— WHAT TO PRODUCE —
Print the complete listing so that it matches the original exactly.

— DATA FOR PROCESSING —
# Dynein-1 complex, variant 5
Organism: Homo sapiens
Complex Portal accession: CPX-26371
Assembly: Heterododecamer

Multi-protein molecular motor. Dynein-1 is one of three major classes of dynein, which share a conserved motor domain that couples ATP hydrolysis with conformational changes to power intracellular retrograde movement of cargoes including vesicles and organelles along microtubules within the cytoplasm. Mutations in DYNC1H1 have been implicated in neurological disorders including an axonal form of Charcot-Marie-Tooth disease.

Properties: Roughly around 1.4MDa, Dynein-1 is composed of 12 copies of six different proteins in humans. Dynein-1 is typically composed of three types of light chains (LC) commonly shared between dyneins, and three chains specific to dynein-1, which includes the force-generating motor-domain-containing heavy chains DYNC1H1 with a ring of six ATPases associated with diverse cellular activities (AAA+) modules. The other components arise from a pool of two LC-intermediates, DYNC1LI1/2, four LCs DYNLRB1/2, DYNLL1/2, DYNLT1/3, and two different intermediate chains (ICs), DYNC1I1 and DYNC1I2. The Light ICs serve as a major binding interface for cargo-adaptor proteins, the ICs interact with dynactin (CPX-26352) while the LCs are reported to bind to distinct cargo protein subsets to create diversity in cargo-dynein interactions.

Gene Ontology: motor activity activator activity (GO:0140660); minus-end-directed microtubule motor activity (GO:0008569); positive regulation of intracellular transport (GO:0032388); male germ cell nucleus (GO:0001673); motor activity (GO:0003774); cytoplasmic dynein complex (GO:0005868)

Components:
1. DYNC1I1 (Cytoplasmic dynein 1 intermediate chain 1, UniProt O14576), 2 copies
2. DYNC1LI2 (Cytoplasmic dynein 1 light intermediate chain 2, UniProt O43237), 2 copies
3. DYNLL1 (Dynein light chain 1, cytoplasmic, UniProt P63167), 2 copies
4. DYNLT1 (Dynein light chain Tctex-type 1, UniProt P63172), 2 copies
5. DYNC1H1 (Cytoplasmic dynein 1 heavy chain 1, UniProt Q14204), 2 copies
6. DYNLRB2 (Dynein light chain roadblock-type 2, UniProt Q8TF09), 2 copies

Disease: CHARCOT-MARIE-TOOTH DISEASE, AXONAL, TYPE 2O [MIM:614228; MONDO:0018993]: An axonal form of Charcot-Marie-Tooth disease, a disorder of the peripheral nervous system, characterized by progressive weakness and atrophy, initially of the peroneal muscles and later of the distal muscles of the arms. Charcot-Marie-Tooth disease is classified in two main groups on the basis of electrophysiologic properties and histopathology: primary peripheral demyelinating neuropathies (designated CMT1 when they are dominantly inherited) and primary peripheral axonal neuropathies (CMT2). Neuropathies of the CMT2 group are characterized by signs of axonal degeneration in the absence of obvious myelin alterations, normal or slightly reduced nerve conduction velocities, and progressive distal muscle weakness and atrophy.
PDB structures: 5OWO, 6F1V
Evidence: biological system reconstruction evidence based on paralogy evidence used in manual assertion (ECO:0005546)
References: PMID 24986880, PMID 29662141, PMID 33957056, PMID 30016153, PMID 35006274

— SOLUTION TO THE PROBLEM —
# Dynein-1 complex, variant 5
Organism: Homo sapiens
Complex Portal accession: CPX-26371
Assembly: Heterododecamer

Multi-protein molecular motor. Dynein-1 is one of three major classes of dynein, which share a conserved motor domain that couples ATP hydrolysis with conformational changes to power intracellular retrograde movement of cargoes including vesicles and organelles along microtubules within the cytoplasm. Mutations in DYNC1H1 have been implicated in neurological disorders including an axonal form of Charcot-Marie-Tooth disease.

Properties: Roughly around 1.4MDa, Dynein-1 is composed of 12 copies of six different proteins in humans. Dynein-1 is typically composed of three types of light chains (LC) commonly shared between dyneins, and three chains specific to dynein-1, which includes the force-generating motor-domain-containing heavy chains DYNC1H1 with a ring of six ATPases associated with diverse cellular activities (AAA+) modules. The other components arise from a pool of two LC-intermediates, DYNC1LI1/2, four LCs DYNLRB1/2, DYNLL1/2, DYNLT1/3, and two different intermediate chains (ICs), DYNC1I1 and DYNC1I2. The Light ICs serve as a major binding interface for cargo-adaptor proteins, the ICs interact with dynactin (CPX-26352) while the LCs are reported to bind to distinct cargo protein subsets to create diversity in cargo-dynein interactions.

Gene Ontology: motor activity activator activity (GO:0140660); minus-end-directed microtubule motor activity (GO:0008569); positive regulation of intracellular transport (GO:0032388); male germ cell nucleus (GO:0001673); motor activity (GO:0003774); cytoplasmic dynein complex (GO:0005868)

Components:
1. DYNC1I1 (Cytoplasmic dynein 1 intermediate chain 1, UniProt O14576), 2 copies
2. DYNC1LI2 (Cytoplasmic dynein 1 light intermediate chain 2, UniProt O43237), 2 copies
3. DYNLL1 (Dynein light chain 1, cytoplasmic, UniProt P63167), 2 copies
4. DYNLT1 (Dynein light chain Tctex-type 1, UniProt P63172), 2 copies
5. DYNC1H1 (Cytoplasmic dynein 1 heavy chain 1, UniProt Q14204), 2 copies
6. DYNLRB2 (Dynein light chain roadblock-type 2, UniProt Q8TF09), 2 copies

Disease: CHARCOT-MARIE-TOOTH DISEASE, AXONAL, TYPE 2O [MIM:614228; MONDO:0018993]: An axonal form of Charcot-Marie-Tooth disease, a disorder of the peripheral nervous system, characterized by progressive weakness and atrophy, initially of the peroneal muscles and later of the distal muscles of the arms. Charcot-Marie-Tooth disease is classified in two main groups on the basis of electrophysiologic properties and histopathology: primary peripheral demyelinating neuropathies (designated CMT1 when they are dominantly inherited) and primary peripheral axonal neuropathies (CMT2). Neuropathies of the CMT2 group are characterized by signs of axonal degeneration in the absence of obvious myelin alterations, normal or slightly reduced nerve conduction velocities, and progressive distal muscle weakness and atrophy.
PDB structures: 5OWO, 6F1V
Evidence: biological system reconstruction evidence based on paralogy evidence used in manual assertion (ECO:0005546)
References: PMID 24986880, PMID 29662141, PMID 33957056, PMID 30016153, PMID 35006274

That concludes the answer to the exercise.